> _Aim of the task_
Your answer should be the records below, repeated exactly as they stand.

──────

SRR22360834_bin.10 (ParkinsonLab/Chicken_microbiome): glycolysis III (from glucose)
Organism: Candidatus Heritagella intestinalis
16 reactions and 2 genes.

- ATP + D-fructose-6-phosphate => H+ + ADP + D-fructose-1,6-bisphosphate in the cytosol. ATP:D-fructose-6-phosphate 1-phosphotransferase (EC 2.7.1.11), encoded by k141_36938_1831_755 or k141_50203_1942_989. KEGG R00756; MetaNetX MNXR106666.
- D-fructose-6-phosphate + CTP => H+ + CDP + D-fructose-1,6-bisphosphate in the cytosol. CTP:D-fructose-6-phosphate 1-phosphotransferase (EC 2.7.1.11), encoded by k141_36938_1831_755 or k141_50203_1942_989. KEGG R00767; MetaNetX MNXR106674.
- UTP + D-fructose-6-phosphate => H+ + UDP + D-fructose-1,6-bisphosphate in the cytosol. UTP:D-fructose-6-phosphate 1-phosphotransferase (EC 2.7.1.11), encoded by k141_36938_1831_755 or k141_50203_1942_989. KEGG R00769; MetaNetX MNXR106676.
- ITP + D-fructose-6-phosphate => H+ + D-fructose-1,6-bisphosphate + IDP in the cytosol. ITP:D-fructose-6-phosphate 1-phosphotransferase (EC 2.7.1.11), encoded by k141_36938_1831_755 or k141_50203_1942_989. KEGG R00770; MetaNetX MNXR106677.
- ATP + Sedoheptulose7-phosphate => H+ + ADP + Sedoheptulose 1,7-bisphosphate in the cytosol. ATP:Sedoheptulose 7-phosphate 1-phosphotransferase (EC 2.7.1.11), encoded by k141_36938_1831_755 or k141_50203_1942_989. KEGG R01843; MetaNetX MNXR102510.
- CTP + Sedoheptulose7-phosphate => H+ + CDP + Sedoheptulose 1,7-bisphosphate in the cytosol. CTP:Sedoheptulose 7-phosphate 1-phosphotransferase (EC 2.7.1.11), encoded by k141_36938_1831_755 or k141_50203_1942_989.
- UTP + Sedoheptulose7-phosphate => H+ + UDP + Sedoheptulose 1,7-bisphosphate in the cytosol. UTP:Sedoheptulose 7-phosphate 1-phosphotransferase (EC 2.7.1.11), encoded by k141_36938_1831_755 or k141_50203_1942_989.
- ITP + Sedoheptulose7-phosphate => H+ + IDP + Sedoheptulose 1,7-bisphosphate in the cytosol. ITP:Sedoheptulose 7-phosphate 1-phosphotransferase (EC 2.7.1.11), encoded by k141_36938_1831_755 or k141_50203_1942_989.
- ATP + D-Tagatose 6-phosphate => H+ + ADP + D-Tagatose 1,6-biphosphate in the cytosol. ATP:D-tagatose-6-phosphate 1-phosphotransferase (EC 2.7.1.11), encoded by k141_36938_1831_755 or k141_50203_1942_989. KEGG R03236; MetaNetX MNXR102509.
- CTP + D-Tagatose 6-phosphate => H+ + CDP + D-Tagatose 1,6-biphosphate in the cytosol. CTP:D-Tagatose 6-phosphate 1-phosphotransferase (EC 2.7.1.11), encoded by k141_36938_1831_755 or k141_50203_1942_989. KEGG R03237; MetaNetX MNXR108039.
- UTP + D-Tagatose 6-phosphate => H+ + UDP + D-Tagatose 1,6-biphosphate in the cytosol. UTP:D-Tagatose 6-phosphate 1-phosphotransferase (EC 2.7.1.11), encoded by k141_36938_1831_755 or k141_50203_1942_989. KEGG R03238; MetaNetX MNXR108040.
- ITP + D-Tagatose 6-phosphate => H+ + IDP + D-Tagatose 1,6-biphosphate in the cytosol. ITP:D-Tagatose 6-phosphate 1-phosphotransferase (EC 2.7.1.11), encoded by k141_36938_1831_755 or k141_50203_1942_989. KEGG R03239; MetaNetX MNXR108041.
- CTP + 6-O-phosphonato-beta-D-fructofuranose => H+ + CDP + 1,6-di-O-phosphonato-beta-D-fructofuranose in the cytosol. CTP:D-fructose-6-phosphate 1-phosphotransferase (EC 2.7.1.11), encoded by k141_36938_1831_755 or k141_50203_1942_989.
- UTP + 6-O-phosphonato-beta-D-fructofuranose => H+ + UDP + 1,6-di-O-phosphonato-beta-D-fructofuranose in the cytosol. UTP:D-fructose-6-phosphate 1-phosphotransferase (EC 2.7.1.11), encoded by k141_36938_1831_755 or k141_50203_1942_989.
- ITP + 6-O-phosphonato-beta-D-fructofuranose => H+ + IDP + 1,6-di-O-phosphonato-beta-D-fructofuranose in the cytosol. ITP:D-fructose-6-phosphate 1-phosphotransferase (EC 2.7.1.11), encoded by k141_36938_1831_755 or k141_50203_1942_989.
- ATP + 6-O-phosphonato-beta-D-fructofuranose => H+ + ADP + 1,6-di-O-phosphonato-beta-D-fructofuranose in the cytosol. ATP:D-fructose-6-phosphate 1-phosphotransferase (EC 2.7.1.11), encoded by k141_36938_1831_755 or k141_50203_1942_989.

──────

> _Solution_
SRR22360834_bin.10 (ParkinsonLab/Chicken_microbiome): glycolysis III (from glucose)
Organism: Candidatus Heritagella intestinalis
16 reactions and 2 genes.

- ATP + D-fructose-6-phosphate => H+ + ADP + D-fructose-1,6-bisphosphate in the cytosol. ATP:D-fructose-6-phosphate 1-phosphotransferase (EC 2.7.1.11), encoded by k141_36938_1831_755 or k141_50203_1942_989. KEGG R00756; MetaNetX MNXR106666.
- D-fructose-6-phosphate + CTP => H+ + CDP + D-fructose-1,6-bisphosphate in the cytosol. CTP:D-fructose-6-phosphate 1-phosphotransferase (EC 2.7.1.11), encoded by k141_36938_1831_755 or k141_50203_1942_989. KEGG R00767; MetaNetX MNXR106674.
- UTP + D-fructose-6-phosphate => H+ + UDP + D-fructose-1,6-bisphosphate in the cytosol. UTP:D-fructose-6-phosphate 1-phosphotransferase (EC 2.7.1.11), encoded by k141_36938_1831_755 or k141_50203_1942_989. KEGG R00769; MetaNetX MNXR106676.
- ITP + D-fructose-6-phosphate => H+ + D-fructose-1,6-bisphosphate + IDP in the cytosol. ITP:D-fructose-6-phosphate 1-phosphotransferase (EC 2.7.1.11), encoded by k141_36938_1831_755 or k141_50203_1942_989. KEGG R00770; MetaNetX MNXR106677.
- ATP + Sedoheptulose7-phosphate => H+ + ADP + Sedoheptulose 1,7-bisphosphate in the cytosol. ATP:Sedoheptulose 7-phosphate 1-phosphotransferase (EC 2.7.1.11), encoded by k141_36938_1831_755 or k141_50203_1942_989. KEGG R01843; MetaNetX MNXR102510.
- CTP + Sedoheptulose7-phosphate => H+ + CDP + Sedoheptulose 1,7-bisphosphate in the cytosol. CTP:Sedoheptulose 7-phosphate 1-phosphotransferase (EC 2.7.1.11), encoded by k141_36938_1831_755 or k141_50203_1942_989.
- UTP + Sedoheptulose7-phosphate => H+ + UDP + Sedoheptulose 1,7-bisphosphate in the cytosol. UTP:Sedoheptulose 7-phosphate 1-phosphotransferase (EC 2.7.1.11), encoded by k141_36938_1831_755 or k141_50203_1942_989.
- ITP + Sedoheptulose7-phosphate => H+ + IDP + Sedoheptulose 1,7-bisphosphate in the cytosol. ITP:Sedoheptulose 7-phosphate 1-phosphotransferase (EC 2.7.1.11), encoded by k141_36938_1831_755 or k141_50203_1942_989.
- ATP + D-Tagatose 6-phosphate => H+ + ADP + D-Tagatose 1,6-biphosphate in the cytosol. ATP:D-tagatose-6-phosphate 1-phosphotransferase (EC 2.7.1.11), encoded by k141_36938_1831_755 or k141_50203_1942_989. KEGG R03236; MetaNetX MNXR102509.
- CTP + D-Tagatose 6-phosphate => H+ + CDP + D-Tagatose 1,6-biphosphate in the cytosol. CTP:D-Tagatose 6-phosphate 1-phosphotransferase (EC 2.7.1.11), encoded by k141_36938_1831_755 or k141_50203_1942_989. KEGG R03237; MetaNetX MNXR108039.
- UTP + D-Tagatose 6-phosphate => H+ + UDP + D-Tagatose 1,6-biphosphate in the cytosol. UTP:D-Tagatose 6-phosphate 1-phosphotransferase (EC 2.7.1.11), encoded by k141_36938_1831_755 or k141_50203_1942_989. KEGG R03238; MetaNetX MNXR108040.
- ITP + D-Tagatose 6-phosphate => H+ + IDP + D-Tagatose 1,6-biphosphate in the cytosol. ITP:D-Tagatose 6-phosphate 1-phosphotransferase (EC 2.7.1.11), encoded by k141_36938_1831_755 or k141_50203_1942_989. KEGG R03239; MetaNetX MNXR108041.
- CTP + 6-O-phosphonato-beta-D-fructofuranose => H+ + CDP + 1,6-di-O-phosphonato-beta-D-fructofuranose in the cytosol. CTP:D-fructose-6-phosphate 1-phosphotransferase (EC 2.7.1.11), encoded by k141_36938_1831_755 or k141_50203_1942_989.
- UTP + 6-O-phosphonato-beta-D-fructofuranose => H+ + UDP + 1,6-di-O-phosphonato-beta-D-fructofuranose in the cytosol. UTP:D-fructose-6-phosphate 1-phosphotransferase (EC 2.7.1.11), encoded by k141_36938_1831_755 or k141_50203_1942_989.
- ITP + 6-O-phosphonato-beta-D-fructofuranose => H+ + IDP + 1,6-di-O-phosphonato-beta-D-fructofuranose in the cytosol. ITP:D-fructose-6-phosphate 1-phosphotransferase (EC 2.7.1.11), encoded by k141_36938_1831_755 or k141_50203_1942_989.
- ATP + 6-O-phosphonato-beta-D-fructofuranose => H+ + ADP + 1,6-di-O-phosphonato-beta-D-fructofuranose in the cytosol. ATP:D-fructose-6-phosphate 1-phosphotransferase (EC 2.7.1.11), encoded by k141_36938_1831_755 or k141_50203_1942_989.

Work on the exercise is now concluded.